Dan Neil and Eric Bailey v. Samuel Zell, Tribune Company, GreatBanc Trust Company, EGI-TRB, LLC, Tribune Employee Stock Ownership Loan, Tribune Company Employee Benefits Committee, Betsy D. Holden, William A. Osborn, Jeffrey S. Berg, Brian L. Greenspun, William Pate, Mary Agnes Wilderotter, Frank Woods and Dennis J. Fitzsimons

Published: Apr. 7, 2012 | Result Date: Jan. 30, 2012 | Filing Date: Jan. 1, 1900 |

Case number: 1:08-cv-06833 Settlement –  $32,000,000

Court

USDC Illinois


Attorneys

Plaintiff

Nina Wasow

Michael M. Mulder

Philip L. Gregory
(Cotchett, Pitre & McCarthy LLP)

Daniel M. Feinberg
(Feinberg, Jackson, Worthman & Wasow LLP)

Thomas R. Meites

Angelica Jongco

Todd F. Jackson
(Feinberg, Jackson, Worthman & Wasow LLP)

Joseph W. Cotchett Jr.
(Cotchett, Pitre & McCarthy LLP)

Paul W. Mollica


Defendant

Craig C. Martin
(Jenner & Block LLP)

Douglas Sondgeroth

Amy D. Wills

David J. Bradford

Charles Jackson

Barry Levenstam


Facts

Plaintiffs alleged ERISA fiduciary violations arising out of the 2007 Tribune Company leveraged buyout.

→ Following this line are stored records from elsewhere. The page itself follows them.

High copy number (1637):
HSD17B13 MIR5705 DMP1 IBSP DSPP MEPE HSP90AB3P NKX6-1 PRDM8 MIR575 LINC00575 SCD5 TMEM150C SPARCL1 PLAC8 HSD17B11 NUDT9 COQ2 HNRNPD AFF1 ENOPH1 HNRNPDL HPSE COPS4 BMP3
HELQ GPAT3 KLHL8 PRKG2 ANXA3 ABRAXAS1 MIR548AH MIR4450 RASGEF1B ART3 NUP54 MRPS18C LINC01094 SCARB2 FGF5 C4orf36 LOC100506746 SLC10A6 SDAD1 SHROOM3 CXCL9 CXCL10 LIMCH1 RBM47 MIR4802
CHRNA9 PKD2 SPP1 HERC5 HERC6 PIGY C4orf54 RGS3 ALAD SNX30 C9orf43 POLE3 GPRIN3 HDHD3 SLC46A2 NAAA UCHL1 NSUN7 HERC3 NAP1L5 RNU6-33P BSPRY TSPAN5 SLC31A2 FRAS1
WDR31 DDIT4L DAPP1 LAMTOR3 DNAJB14 H2AZ1 LOC256880 RNF183 FAM47E-STBD1 STBD1 PRPF4 CXCL13 SEPTIN11 CCDC158 LOC100131826 CDC26 FAM47E SOWAHB PPEF2 CXCL11 RCHY1 THAP6 APBB2 CORO2A ABCG2
FKBP15 N4BP2 TBC1D1 RHOH KLF3-AS1 PPM1K PTTG2 RELL1 KLF3 TIGD2 PALM2AKAP2 C9orf152 CDS1 FAM225B FAM225A ZFP37 ODAPH LOC441025 INIP MIR5591 CCNI CCNG2 SLC31A1 HSDL2-AS1 KLB
GABRA2 LOC344967 BTC LOC100506253 LOC100507388 PARM1 C3orf36 PGM2 FAM114A1 TLR10 TLR1 TLR6 MIR574 LOC401127 MIR4801 RPL9 LIAS GABRG1 SVEP1 TXN TXNDC8 SEMA5B HSDL2 PDS5A RFC1
WDR19 ARAP2 CXCL2 MTHFD2L CFAP299 CYP19A1 ZNF618 ZNF883 NWD2 MIR1255B1 PGCKA1 GLDN CXCL1 PF4V1 MIR4713 UGDH-AS1 SMIM14 ANTXR2 PTGR1 SUSD1 ECPAS ZNF483 HDC LRRC37A5P UBE2K
UGDH TMEM156 SLCO2A1 DTHD1 SLC27A2 AREG CXCL5 EREG PPBPP2 CXCL3 EPGN CXCL8 RAB6B FAM13A-AS1 LOC100508631 TIPE3 PF4 PPBP CXCL6 KLHL5 DNAJC25-GNG10 DNAJC25 GNG10 CCDC167 VEGFA
EDN2 SLC29A1 CAPN11 MRPL14 TMEM63B CCSER1 UGCG MIR4668 FLJ45825 MIR4462 RNU6-34P MDGA1 OR2K2 RASSF6 LINC01512 FOXO6 MUSK ARHGAP24 LINC00989 LINC03040 DRC5 MIR4647 SLC35B2 HSP90AB1 NFKBIE
TMEM151B WDFY3 GRID2 AARS2 WDFY3-AS2 EIF4E RAP1GDS1 PDHA2 NAA11 GK2 ADH4 LOC100507053 PDLIM5 ADAMTS3 MAPK10 ADH1B ADH1A ADH6 PCNAP1 LINC01088 ADH5 MIR4451 SEC31A EMCN HPGDS
MIR4452 SMARCAD1 UNC5C HIVEP3 PAQR3 BMP2K MIR5096 ADH1C METAP1 STPG2 THAP9 THAP9-AS1 BMPR1B MIR3684 LIN54 LRFN2 PTPN13 FOXP4 ATOH1 C4orf17 ADH7 TRMT10A BMPR1B-DT FRS3 PCAT4
LINC01216 HLTF-AS1 TBC1D2 MIR4641 SIAH2 MTTP MDFI KCNAB1-AS2 TFEB GMPS PLCH1 ERICH6 KCNK17 SCHIP1 COX18 KCNAB1 IQCJ-SCHIP1 PGC MRPL1 SLC33A1 LOC100287290 HPS3 FAM13A WWTR1 KCNK16
MISO1 RARRES1 EIF2A SELENOT USO1 G3BP2 CDKL2 SERP1 SNCA CLRN1-AS1 IL12A TM4SF4 CNOT6L KCNAB1-AS1 ANKUB1 CP KCNK5 MIR3919 COMMD2 CLRN1 IQCJ RNF13 PFN2 LOC646903 TMEM183BP
FNDC3B SNCA-AS1 DCK WWTR1-AS1 MIR569 PDIA5 LOC100128164 SEC62 MMRN1 SLC7A14 TIPARP-AS1 MFSD1 CCNL1 MOB1B LINC00881 SLC4A4 SAMD7 MUC7 LINC00880 SLC2A2 GRSF1 LINC00886 PA2G4P4 TM4SF18 TM4SF1
SLC66A1LP TIPARP TNIK ENAM AMTN JCHAIN UTP3 RUFY3 NPFFR2 OPRPN UGT2A3 UGT2B10 LRRC31 LRRIQ4 TMEM212 UGT2B4 ACSL1 RPL22L1 TSC22D2 SSR3 CABS1 VEPH1 GC PLD1 SMR3A
SMR3B LOC100505685 LRRC34 EIF5A2 PTX3 SLED1 LOC642236 AMBN MIR4477B MIR4477A ANKRD17 MYNN TERC ACTRT3 KIAA1958 LOC731424 USP17L30 LOC100288392 USP17L21 USP17L28 USP17L22 USP17L20 LOC650293 USP17L5 USP17L29
USP17L26 USP17L27 USP17L24 USP17L25 HMX1 USP17L19 USP17L17 USP17L15 USP17L13 USP17L12 USP17L11 USP17L10 USP17L18 FAM90A26 USP17L9P USP17L6P FAM184B UGT2B7 UGT2B28 LOC728040 MED28 AFM DCAF16 AFAP1-AS1 GATB
MIR3945 UGT2B11 ALB HDAC4 LEKR1 UGT2B15 AFP LAP3 AFAP1 MIR2467 LOC100128563 LDB2 MIR4269 SORBS1 TMPRSS11E BST1 NDUFA10 TADA2B LINC01085 GRPEL1 TBC1D14 ZBED11 CLDN24 TAPT1-AS1 DRD5
FBXL5 SLC34A2 COX7B2 FGFBP1 OPN4 VIPR1 PTGER4P2-CDK2AP2P2 LOC100132249 CD38 DUSP28 ANKMY1 MGC16025 OR6B2 NDUFB8 LOC150935 RNPEPL1 CAPN10 MIR346 FGFBP2 LOC391636 TAPT1 CC2D2A CPZ KIF1A ACOX3
LOC100129931 SNED1 LOC403323 CFAP184 WDR1 GPR78 SLC2A9 RAB28 CLRN2 QDPR FAM27B ANKRD20A1 FAM27E3 LINC01096 NKX3-2 LINC01097 FAM74A4 SPATA31A7 LOC100506103 CHST15 HIF1AN AQP7P1 TRMT44 HSP90AB2P MIR4786
SLIT1-AS1 SPATA16 SORCS2 AGAP1 PASK MTERF4 GBA3 PROM1 LOC100132004 GPR35 MECOM PSAPL1 AGXT ADGRA3 SMIM20 LOC389199 LOC100505912 GPC1 AQP12B AQP12A HDLBP MIR548I2 USP40 LDB3 FAM3D
SEL1L3 LOC286297 MIR3138 LOC728208 FARP2 ANO7 SLIT1 PP14571 MIR149 KCNIP4 PPP1R7 CCDC149 MAB21L4 SOD3 TBC1D19 PDLIM1 ABLIM2 OR6B3 PRR21 MIR4274 STIM2 MIR4798 ZNF518B LOC200772 COPS9
C1orf94 CLNK SH3BP4 MIR95 MIR4440 MIR4441 LOC728763 LOC401040 DHX15 MIR573 ACSM6 FGF7P6 LOC100126582 FAM27D1 GIGYF2 FAM27E2 KCNJ13 SEPTIN2 DGKD OTOS PTPN18 GABRA4 PEF1 PAX7 FAM27C
FAM27E4 MIR1290 CCKAR IMP4 VMA22 BOD1L1 CUL3 SH3TC1 MIR5091 HTRA3 ATG9A SNORC ABCB6 PPARGC1A ANKZF1 DIS3L2 PNLIPRP1 FLJ36777 FBXO36 PID1 TRIP12 EFHD1 MIR572 NPPC MIR1471
LGI2 CRTAC1 SEPSECS-DT KCNIP4-IT1 HSPA12A DNER PGAM1 RAP1GAP ALDH4A1 MMS19 ZDHHC16 GPR148 NGEF GAL3ST2 C1QTNF7 DOCK10 UGT1A8 ASB18 GBX2 EXOSC1 LOXL4 UBTD1 MIR4695 UGT1A10 ACKR3
GOLGA7B GABRB1 DRC11 TLL2 STK16 GLB1L TUBA4A TMEM273 MIR4296 FRAT2 COPS7B PDE6D SAG ANAPC4 PAX2 MIR562 TUBA4B FRAT1 RBPJ PRICKLE4 TAS1R2 SEPSECS SPMIP5 POTEJ FAR2P3
CFC1 CYP4F30P MIR3133 PI4K2B EEF1B2 SNORA41 GCSHP3 SNORD51 NDUFS1 INO80D SNORD115-41 SNORD115-40 CMKLR2 RRP12 STK25 THAP4 UGT1A9 AGAP1-IT1 MIR153-1 DNAJB2 PTPRN ING5 GOLGA7B-DT LRIT2 LRIT1
UGT1A7 ATG4B VIL1 SNORD115-42 TWNK LZTS2 ZFAND2B RETREG2 CACUL1 MRPL43 PRSS40A AMER3 POTEI FAR2P2 LOC646743 CYP4F62P CFC1B KCTD8 UGT1A6 EMX2OS NYAP2 MIR4254 KCNK18 SLC16A14 PNLIPRP2
INPP5D POLL MIR4439 FLJ43879 SCARNA5 ATG16L1 SCARNA6 FAM170B-AS1 FAM170B ANKRD2 C10orf62 PTMA MIR1244-1 BEND4 ASIC4 UGT1A5 ZDBF2 MATN1 MATN1-AS1 HS3ST1 SNORD115-39 CHPF ARMC9 SLC30A9 ZCCHC4
DCAF4L1 TEX44 NMUR1 SEC31B VSTM4 LINC01107 ASB1 RESP18 UGT1A3 DPCD MIR3158-1 MIR3158-2 B3GNT7 USP37 HPS1 ATP8A1 MIR4685 MIR4777 PACRGL TWIST2 ADGRB2 ADAM23 UGT1A4 ARL4C LOC100287387
LOC200726 MIR608 DNAJB3P SEMA4G FBXW4 CDHR1 NCEH1 TMEM33 EMX2 LINC00471 ATIC OGA ZFYVE27 UBE2QL1 COL16A1 MIR4294 ACTR1A LINC02145 CTDSP1 MIR26B PLCD4 DEFB131A SP110 BOK ARPC2
TMBIM1 RHBDD1 PYROXD2 NHEJ1 TCF7L2 C10orf95 CNOT9 C10orf95-AS1 SLC68A1 IDH1 NPM3 FGF8 EPHA4 PHOX2B HOGA1 MIR1287 TMPRSS6 LOC729770 CNPPD1 C2orf72 AZIN2 SLC23A3 NEU2 SFXN3 PDZD7
GRXCR1 CUEDC2 PSD FBXL15 MIR146B NFKB2 SNORD82 IRS1 NUCLEOLIN AK2 GPBAR1 AAMP EIF4E2 MED10 CYP27A1 PRKAG3 CRYBA2 SP100 FEV LINC00608 CDK5R2 MIR3131 CFAP65 IHH LOC100129175
MIR375 FASTKD2 IDH1-AS1 IRF2 SHISA3 SFRP5 WNT6 WNT10A SDC3 LBX1 ALPL KCTD17 TMEM198 MIR3132 DNAPTP3 DNPEP MIR3130-1 MDH1B MIR3130-2 SP140 DYTN UGT1A1 MIR3663 DTYMK PNKD
SNORD115-36 SNORD115-37 SNORD115-38 SNORD115-35 DES ABCA12 SNORA75 SNORD20 AGFG1 MIR5703 LCOR PSMD1 HTR2B LBX1-AS1 KCNIP2-AS1 KCNIP2 LOC100286922 CATIP ALPP ALPG ECEL1P2 IL2RB FN1 SLC11A1 LOC100506827
OAT ECEL1 ALPI CHRND TIGD1 CHRNG MIR5001 SPEG D2HGDH FAM124B CAB39 YIPF7 GNPDA2 GUF1 COL4A4 GPAM OBSL1 KAZALD1 LOC100509490 FLJ38379 MROH2A BARD1 ZNF142 LOC100506255 TTLL4
RTP5 STK36 MARCHF4 LINC01963 CYP17A1-AS1 SNORD115-33 SNORD115-34 SNORD115-32 PER2 TLX1 SNORD115-30 SNORD115-31 NKX1-2 TLX1NB CALHM3 LINC01164 GMPPA LAPTM5 MORN4 RUNX3 NEU4 HES6 LOC143188 PLEKHM3 PRLHR
MARVELD1 GHSR MRPL44 RNF25 BCS1L LHPP PRSS56 LOC646736 IFT54 MIR4775 FZD5 CCNYL1 ECT2 SPATA3 CTLA4 VWC2L-IT1 CALHM1 CALHM2 BOK-AS1 XRCC5 CORIN DPY19L2P4 LOC728323 AP1S3 MIR4420
AVPI1 SATB2 SP140L MIR5702 TNFSF10 DIRC3 TRIM62 C10orf120 GPR15LG ITM2C PDCD1 LOC151484 LOC643387 STEAP1 SCG2 HJURP GRK5 WDFY1 GPR55 SUFU MSL3B SNORD115-14 SNORD115-16 SNORD115-17 SNORD115-21
SNORD115-20 SNORD115-23 SNORD115-22 SNORD115-25 SNORD115-24 SNORD115-27 SNORD115-26 SNORD115-29 SNORD115-28 SNORD115-18 SNORD115-19 SNORD115-15 PWAR4 CREB1 SNORD115-13 COMMD8 SLC4A3 DUOX2 MAPKBP1 KLF7 LOC285095 SATB2-AS1 WNT7A LOC93463 CXCR1
SNORD115-10 SNORD115-11 SNORD115-6 SNORD115-7 SNORD115-8 SNORD115-9 NRP2 CSMD2 ICOS MIR4425 PI4K2A SNORD11 SNORD11B NOP58 SPATA3-AS1 WBP1L DMBT1 C1QTNF6 SNORD115-1 BMPR2 SNORD115-5 TRPM8 NEURL1 LOC151475 INHA
METTL21A STK11IP C10orf71-AS1 LRRFIP1 AFAP1L2 SNORD70 UBE2F-SCLY ATP10D MIR2355 NKX2-3 CD28 RUFY4 SNORD115-12 CWH43 TEKT2 CXCR2P1 MIR4681 SCLY DUOXA2 SNORD115-3 UBE2F GRIP2 SLC6A6 SMARCAL1 COL4A3
SNORD115-4 SPHKAP SNORD115-2 LOC151174 SFXN2 CPO SGPP2 C10orf71 JMJD7 SORD TMEM169 NFXL1 CNGA1 COPS8 KLHL30 SSTR3 SLC19A3 C2orf80 ESPNL GCHFR CDH23 LOC440934 RPL37A LOC100507554 ADPRS
ZAR1 NSUN2 OCIAD2 CCDC140 FRYL DUOXA1 HABP2 TYRO3 SLC10A4 GRIK3 LOC100653137 ERFE SLC19A4P ILKAP RAMP1 RAC2 MFNG SLC29A3 CCL20 IGFBP2 SERPINE2 CXCR2 FBLN2 MLPH C2orf69
TYW5 SPP2 LOC100507443 MIR1302-4 DAW1 ELFN2 SH3PXD2A CRYGB CRYGC CRYGD TENT4A PLA2G4F LINC01018 LOC654841 MAIP1 MIR4776-2 MIR4776-1 LOC100132352 PAX3 FZD7 IFFO2 PHC2 MIR3605 IGFBP5 FTCDNL1
LOC100506191 LOC654342 NCDN COL8A2 CTBP2 MOGAT1 SH3PXD2A-AS1 PECR TNP1 KIAA0319L SGO2 LOC100130539 RPAP1 SRD5A1 NIPAL1 TFAP2E MREG OCIAD1 CASP8 SHF C15orf62 DNAJC17 CRYGA LOC283710 FAM53B
LOC100289034 ZNF362 KCTD18 RBM44 SMCO2 ZFYVE19 LINC00607 KLF13 JMJD7-PLA2G4B ARL3 MFF SLAIN2 COL6A3 LOC100652824 UNC5B FARSB VSIR CASP10 HMGN2P46 SPATS2L LOC100505727 TRIM8 SLC30A4 BLOC1S6 LRRC3
ZMYM4 DUOX1 MYO7B ORC2 FAM25C PTPN20 FRMPD2B BMS1P1 CSMD2-AS1 ITPKA FAM74A1 SPATA31A1 HMGB4 MIR885 CXCL12 TEC TXK LTK UBE2CP4 SLC28A2 GJB4 C10orf105 KLHL42 CYTH4 SUMO1
LINC00620 IVD KNSTRN ACSL3 LOC100293612 CDK15 PSAP GJB5 MAP7D1 MIR4268 CHST14 TRAPPC3 MIR552 LSM10 BAHD1 DRGX KCNE4 AFG2B TSPEAR-AS2 LRRC3-DT GLI2 FLACC1 SCUBE1 MIR5100 ZSCAN20
LOC729164 DAP UNC5B-AS1 MIR4255 TNS1 MIR147B COXFA4L3 GOLGA8A MRPS35 MIR4266 CHST3 REP15 PLA2G4D DUSP5 APOL1 TECTB CUX2 RET FRMPD2 TRAK2 PLA2G4B GATM LOC100506271 TRPM2 MIR1233-1
SFPQ CFLAR SF3B1 C11orf21 NIFK ALS2 NIF3L1 SYT15 TM4SF20 OSCP1 HELT MARS2 TSN MANSC4 PPIL3 MIR1299 RRP1B HYCC2 CFLAR-AS1 LITATS1 ZC3H12A RAB17 ANKRD20A4P PPP1R14D DDX51
APOL2 NDUFB3 ZNG1F FOXD4L6 THRAP3 STK40 EVA1B MNMIP1 ZNF488 RBP3 MYO10 GJB3 DISP2 PSMB2 AOX1 C1orf216 RFTN2 MOB4 HSPE1-MOB4 PLCL1 HSPD1 HSPE1 COQ10B TTN-AS1 GTF3C3
MPP4 NOC4L LOC653160 DEPP1 LINC00312 MIR4310 AGO1 SPTBN5 LOC440896 GJA4 BUB1B DLGAP3 LIMS2 C2orf66 CLSPN TMEM35B GPR17 ANKRD44 LOC100289090 CLK1 GPRIN2 PGAP1 BOLL PGM5P2 ASCL2
GUCY2GP GGT8P ZMYM1 CCDC150 LOC100130452 ADCY2 PRLH BIN1 MIR4278 HSF2BP RASSF4 CHAT SLC18A3 TMEM72-AS1 CCDC9B AGPAT3 INAFM2 BMF MRPS15 CSF3R PAK6 SSUH2 PHGR1 RNU6-31P PDXK
ZNG1E FOXD4L4 FOXD4L5 ZMYM6 NPY4R BZW1 CATSPERT TMEM237 ACTR3BP2 CFAP410 PHETA1 RRP1 CSTB POLE AGO3 STRADB SRP14-DT MB GDF10 GDF2 HECW2 TTN APOL4 AGO4 CFAP90
STK17B LOC100133299 ABLIM1 TMEM72 ANKRD33B ROPN1L LINC00841 PLCB2 ANKRD63 TRIM14 ZNF658 ZNF658B SPATA31A5 SNIP1 LOC100132154 SMIM12 NOP10 LOC100130238 LOC100133920 P2RX2 LRCOL1 PLA2G4E GLIDR TRAPPC10 LOC284837
RETREG1 DNALI1 GNL2 EHD4 PXMP2 MN1 FAM74A3 SPATA31A3 LINC01101 NUTM1 LPCAT4 RSPO1 CHAC1 PALD1 PAK6-AS1 OXTR ZNF366 COL13A1 PPFIBP1 LINC00840 NPFFR1 AIRIM CDCA8 MROH7 MROH7-TTC4
MIR5581 MEAF6 LINC00619 C1QL2 HYI SSBP3 MAT1A DDIT4 BASP1-AS1 MED8 MRGPRG ZNG1C FOXD4L3 HK1 SPOCK2 NODAL EIF4EBP2 SZT2 DNAJB12 CMBL MIR4435-2 IGFBPL1 INHBB LINC00313 RHOV
MIR4435-2HG CAV3 FGF7P3 TRIO MRGPRG-AS1 DLL4 LOC100128130 SPINT1 SQOR IGF2 MIR5584 CTXN2 EXOC6B MYEF2 GATD3 SLC24A5 ZNF622 FASTKD3 PWP2 ADAMTS14 FBRSL1 IL1RN LOC100130698 CARD10 TMEM132C
KRTAP10-9 MIR483 ALDH1B1 KRTAP10-10 FAM151A IGF2-AS SFTPD PSD4 MARCHF6 GOLGA8B MIR1233-2 SLC6A9 GALNT9 SLC12A1 PHLDA2 ACOT11 AOX2P SH2B3 SLC1A7 LINC00842 ZMIZ1-AS1 AGAP9 CTSLP2 FAM25G ANXA8
BMS1P2 SSBP3-AS1 MORN3 ORAI1 LRRC20 RNF220 KRTAP10-1 PGAM5 CDC20 MPL ELOVL1 OSBPL5 TIE1 ENC1 MIR5093 LOC727710 SLC67A1-AS SLC67A1 CDKN1C IPO13 KCNQ1DN KRTAP10-8 TMEM125 MIR4686 NAP1L4
TH ARTN C1orf210 EPHA10 MANEAL INS-IGF2 INS DUT TLE4 SEMA5A KRTAP10-3 SYNPO2L LOC100288974 MBL1P ERI3 ANXA11 MYT1L VHRT TRABD2B MTF1 KRTAP10-2 CMTR1 LOC100130744 IL38 YRDC
POFUT2 HNRNPA1P33 PRF1 RASD2 TCHP TTC4 HKDC1 SH2D4B PJVK PLEKHA3 FKBP7 LINC00311 EVX2 SEMA6D SNORA54 LINC00857 CAVIN2 MAP3K1 CHRNA10 MRPL37 MTRR LOC100506578 IL36RN TSPEAR INPP5B
KRTAP10-4 KRTAP10-5 TACC2 ART1 C1orf122 AGAP5 BMS1P4 KRTAP10-7 TMEM174 PTPRF CPEB2-DT DMAP1 B4GALT2 CCDC24 KRTAP10-6 CCT5 DPH2 ATP6V0B TP53I11 CCDC141 NABP1 GLUD1P3 ANKH VPS18 OTULINL
CIMAP2 MIR4637 BASP1 LOC100128508 OTULIN ZMIZ1 HOXD12 HOXD13 HOXD10 HOXD11 HOXD9 LOC100507140 PRKRA LOC100505870 CARS1 PARS2 LOC642929 LOC728034 LOC100509620 ANKRD20A2P ANKRD20A3P BMS1P12 LOC554249 LINC01189 AQP7P3
FAM95B1 TMEM53 LOC642361 LINC01547 SESTD1 TTC22 DMRTB1 TMEM171 ST3GAL3 MYL2 LOC401177 MAMDC2-AS1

Tribune filed for bankruptcy protection 11 months after the LBO closed.

In 2008, a group of former and current employees of the Los Angeles Times filed suit against Samuel Zell, Tribune Co., Tribune's Directors, and GreatBanc Trust, which was the trustee for an employee stock ownership plan of Tribune Co., the newspaper's corporate parent.

Contentions

PLAINTIFFS' CONTENTIONS:
Plaintiffs claimed that a leveraged buyout transaction constituted a violation of federal pension law.

Plaintiffs contended the ESOP Trustee, defendant GreatBanc Trust Company, caused the ESOP to engage in a prohibited transaction because the ESOP purchased $250 million in unregistered Tribune shares at a time when Tribune stock traded on the NYSE. Plaintiffs also alleged the shares purchased by the ESOP were worthless because the LBO Transaction left Tribune insolvent.

DEFENDANTS' CONTENTIONS:
Defendants contended that the ESOP paid no more than Fair Market Value for the unregistered Tribune shares. Defendants other than GreatBanc contended they were not legally responsible for the transaction because they did not act in a fiduciary capacity.

Settlement Discussions

The parties agreed to settlement terms in face-to-face negotiations in June 2011. The settlement required approval by the U.S. Bankruptcy Court for the District of Delaware, the U.S. Department of Labor, the Internal Revenue Service, and the district court.

Result

The parties agreed to settle for $32 million, which was paid principally by insurers and partially by Tribune and GreatBanc. The case settled after the district court granted plaintiffs' summary judgment on their prohibited transaction claim, granted plaintiffs' motion for class certification, and denied defendant GreatBanc's motion for summary judgment to cap plaintiffs' damages at no more than $15 million.

Other Information

The court granted final approval to the class action settlement on Jan. 30, 2012. FILING DATE: Sept. 16, 2008.